Automatically generated from KEGG database (SysBioChalmers/RAVEN): Novobiocin biosynthesis
Organism: an organism or community that the file does not name
30 reactions.

1. L-tyrosine:2-oxoglutarate aminotransferase, EC 2.6.1.1, 2.6.1.5, 2.6.1.9, 2.6.1.57
   2-Oxoglutarate + L-Tyrosine ⇌ L-Glutamate + p-hydroxyphenylpyruvate

2. prephenate:NAD+ oxidoreductase(decarboxylating), EC 1.3.1.12
   NAD + Prephenate ⇌ NADH + CO2 + H+ + p-hydroxyphenylpyruvate

3. dimethylallyl diphosphate:4-hydroxyphenylpyruvate 3-dimethylallyltransferase, EC 2.5.1.111
   DMAPP + p-hydroxyphenylpyruvate ⇌ PPi + 3-Dimethylallyl-4-hydroxyphenylpyruvate

4. 3-(4-hydroxy-3-prenylphenyl)pyruvate:oxygen 1,2-oxidoreductase (4-hydroxy-3-prenylmandelate-forming), EC 1.13.11.83
   O2 + 3-Dimethylallyl-4-hydroxyphenylpyruvate ⇌ CO2 + 3-Dimethylallyl-4-hydroxymandelic acid

5. 4-hydroxy-3-prenylmandelate:oxygen oxidoreductase (4-hydroxy-3-prenylbenzoate forming), EC 1.13.12.23
   O2 + 3-Dimethylallyl-4-hydroxymandelic acid ⇌ H2O + CO2 + 3-Dimethylallyl-4-hydroxybenzoate

6. rxn04591
   3-Dimethylallyl-4-hydroxybenzoate + 3-Amino-4,7-dihydroxy-8-chlorocoumarin ⇌ Chlorobiocic acid

7. rxn04589
   Chlorobiocic acid + dTDP-5-dimethyl-L-lyxose ⇌ dTDP + Novclobiocin 105

8. rxn04584
   2 S-Adenosyl-L-methionine + Coumermic acid + 2 dTDP-5-dimethyl-L-lyxose ⇌ 2 S-Adenosyl-homocysteine + 2 dTDP + Coumermycin D

9. S-adenosyl-L-methionine:demethyldecarbamoylnovobiocin 4''-O-methyltransferase, EC 2.1.1.285
   S-Adenosyl-L-methionine + Desmethyldescarbamoylnovobiocin ⇌ S-Adenosyl-homocysteine + Descarbamoylnovobiocin

10. rxn04590
   S-Adenosyl-L-methionine + Novclobiocin 105 ⇌ S-Adenosyl-homocysteine + Novclobiocin 104

11. rxn04593
   ATP + 2 S-Adenosyl-L-methionine + 3-Amino-4,7-dihydroxycoumarin + 5-[[(4,7-Dihydroxy-2-oxo-2H-1-benzopyran-3-yl)amino]carbonyl]-4-methyl-1H-pyrrole-3-carboxylate ⇌ PPi + AMP + 2 S-Adenosyl-homocysteine + Coumermic acid

12. S-adenosyl-L-methionine:8-demethylnovobiocic acid C8-methyltransferase, EC 2.1.1.284
   S-Adenosyl-L-methionine + 7-hydroxy-3-{[4-hydroxy-3-(3-methylbut-2-en-1-yl)benzoyl]amino}-2-oxo-2H-chromen-4-olate ⇌ S-Adenosyl-homocysteine + Novobiocic acid

13. dTDP-4-O-demethyl-beta-L-noviose:novobiocic-acid 7-O-[4-O-demethyl-L-noviosyl]transferase, EC 2.4.1.302
   Novobiocic acid + dTDP-5-dimethyl-L-lyxose ⇌ dTDP + Desmethyldescarbamoylnovobiocin

14. rxn07167
   Novclobiocin 104 + Pyrrole-2-carboxyl-[pcp] ⇌ Clorobiocin
   Note: Incomplete reaction

15. carbamoyl phosphate:decarbamoylnovobiocin 3''-O-carbamoyltransferase, EC 2.1.3.12
   Carbamoylphosphate + Descarbamoylnovobiocin ⇌ Phosphate + Novobiocin

16. rxn07166
   Coumermycin D + 2 Pyrrole-2-carboxyl-[pcp] ⇌ Coumermycin
   Note: Incomplete reaction

17. 3-dimethylallyl-4-hydroxybenzoate:3-amino-4,7-dihydroxycoumarin ligase (AMP-forming), EC 6.3.1.15
   ATP + 3-Dimethylallyl-4-hydroxybenzoate + 3-Amino-4,7-dihydroxycoumarin ⇌ PPi + AMP + 7-hydroxy-3-{[4-hydroxy-3-(3-methylbut-2-en-1-yl)benzoyl]amino}-2-oxo-2H-chromen-4-olate

18. rxn04582
   3-Dimethylallyl-4-hydroxybenzaldehyde ⇌ 3-Dimethylallyl-4-hydroxybenzoate
   Note: Incomplete reaction

19. rxn04581
   3-Dimethylallyl-4-hydroxyphenylpyruvate → 3-Dimethylallyl-4-hydroxybenzaldehyde
   Note: Incomplete reaction

20. rxn07162
   3-Dimethylallyl-beta-hydroxy-L-tyrosyl-[pcp] ⇌ 3-Dimethylallyl-4-hydroxybenzaldehyde
   Note: Incomplete reaction

21. L-proline:[peptidyl-carrier protein] ligase (AMP-forming), EC 6.2.1.53
   ATP + L-Proline + C21097 ⇌ PPi + AMP + L-Prolyl-[pcp]

22. L-prolyl-[peptidyl-carrier protein]:electron-transfer flavoprotein oxidoreductase, EC 1.3.8.14
   2 Electron-transferring flavoprotein + L-Prolyl-[pcp] ⇌ 2 Reduced electron-transferring flavoprotein + Pyrrole-2-carboxyl-[pcp]

23. rxn07154
   ATP + L-Tyrosine + C21097 ⇌ PPi + AMP + L-Tyrosyl-[pcp]

24. rxn07155
   O2 + L-Tyrosyl-[pcp] ⇌ H2O + beta-Hydroxy-L-tyrosyl-[pcp]

25. rxn07156
   beta-Hydroxy-L-tyrosyl-[pcp] ⇌ beta-Keto-L-tyrosyl-[pcp]

26. rxn07163
   beta-Keto-L-tyrosyl-[pcp] ⇌ 2-Hydroxy-beta-keto-L-tyrosyl-[pcp]

27. rxn07164
   2-Hydroxy-beta-keto-L-tyrosyl-[pcp] ⇌ 3-Amino-4,7-dihydroxycoumarin

28. rxn07165
   3-Amino-4,7-dihydroxycoumarin ⇌ 3-Amino-4,7-dihydroxy-8-chlorocoumarin

29. rxn04592
   ATP + 3-Amino-4,7-dihydroxycoumarin + 3-Methylpyrrole-2,4-dicarboxylic acid ⇌ PPi + AMP + 5-[[(4,7-Dihydroxy-2-oxo-2H-1-benzopyran-3-yl)amino]carbonyl]-4-methyl-1H-pyrrole-3-carboxylate

30. rxn07161
   beta-Hydroxy-L-tyrosyl-[pcp] ⇌ 3-Dimethylallyl-beta-hydroxy-L-tyrosyl-[pcp]
One subsystem of Microbacterium_sp__Leaf347_SEED_model (roschlec/phdproject), a genome-scale metabolic model of Microbacterium sp. Leaf347: 9 reactions and 8 genes.
The model file names no subsystems; reactions are grouped by the subsystem or pathway that their identifiers have in BiGG, VMH, KEGG or MetaCyc.

1. D ribulose 5 phosphate formate lyase L 3 4 dihydroxybutan 2 one 4 phosphate forming, EC 4.1.99.12
   D-Ribulose5-phosphate => Formate + H+ + 3-4-dihydroxy-2-butanone4-phosphate  (cytosol_0)
   Genes: fig|1736347.4.peg.403 and fig|1736347.4.peg.403

2. 5 amino 6 D ribitylaminouracil butanedionetransferase, EC 2.5.1.78
   4--1-D-Ribitylamino-5-aminouracil + 3-4-dihydroxy-2-butanone4-phosphate <=> 2 H2O + Phosphate + H+ + 6-7-Dimethyl-8--1-D-ribityllumazine  (cytosol_0)
   Genes: fig|1736347.4.peg.402

3. 6 7 Dimethyl 8 1 D ribityllumazine 6 7 dimethyl 8 1 D ribityllumazine 2 3 butanediyltransferase, EC 2.5.1.9
   H+ + 2 6-7-Dimethyl-8--1-D-ribityllumazine => Riboflavin + 4--1-D-Ribitylamino-5-aminouracil  (cytosol_0)
   Genes: fig|1736347.4.peg.404

4. ATP:riboflavin 5'-phosphotransferase, EC 2.7.1.26
   ATP + Riboflavin <=> ADP + FMN + H+  (cytosol_0)
   Genes: fig|1736347.4.peg.1913 and fig|1736347.4.peg.1913

5. ATP:FMN adenylyltransferase, EC 2.7.7.2
   ATP + FMN => PPi + FAD  (cytosol_0)
   Genes: fig|1736347.4.peg.1913 and fig|1736347.4.peg.1913

6. GTP 7 8 8 9 dihydrolase diphosphate forming, EC 3.5.4.25
   3 H2O + GTP => PPi + Formate + 3 H+ + 2,5-Diamino-6-(5'-phosphoribosylamino)-4-pyrimidineone  (cytosol_0)
   Genes: fig|1736347.4.peg.403

7. 2 5 Diamino 6 hydroxy 4 5 phosphoribosylamino pyrimidine 2 aminohydrolase, EC 3.5.4.26
   H2O + H+ + 2,5-Diamino-6-(5'-phosphoribosylamino)-4-pyrimidineone => NH3 + 5-Amino-6--5-phosphoribosylaminouracil  (cytosol_0)
   Genes: (fig|1736347.4.peg.405 and fig|1736347.4.peg.405) or (fig|1736347.4.peg.2135 or fig|1736347.4.peg.2475 or fig|1736347.4.peg.2120)

8. 5-amino-6-(5-phosphoribitylamino)uracil:NADP+ 1'-oxidoreductase, EC 1.1.1.193
   NADP + 5-Amino-6--5-phosphoribitylaminouracil <=> NADPH + H+ + 5-Amino-6--5-phosphoribosylaminouracil  (cytosol_0)
   Genes: fig|1736347.4.peg.405 or fig|1736347.4.peg.405

9. pyrimidine phosphatase, EC 3.1.3.-, 3.1.3.104
   H2O + 5-Amino-6--5-phosphoribitylaminouracil => 4--1-D-Ribitylamino-5-aminouracil + Phosphate  (cytosol_0)
   Genes: unknown gene

Subsystem: Riboflavin metabolism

## Problem description
Beginning at the top of the data, please return every line until and including the line containing "1. L-tyrosine:2-oxoglutarate aminotransferase, EC", copied exactly, and nothing past it.

## Result
Automatically generated from KEGG database (SysBioChalmers/RAVEN): Novobiocin biosynthesis
Organism: an organism or community that the file does not name
30 reactions.

1. L-tyrosine:2-oxoglutarate aminotransferase, EC 2.6.1.1, 2.6.1.5, 2.6.1.9, 2.6.1.57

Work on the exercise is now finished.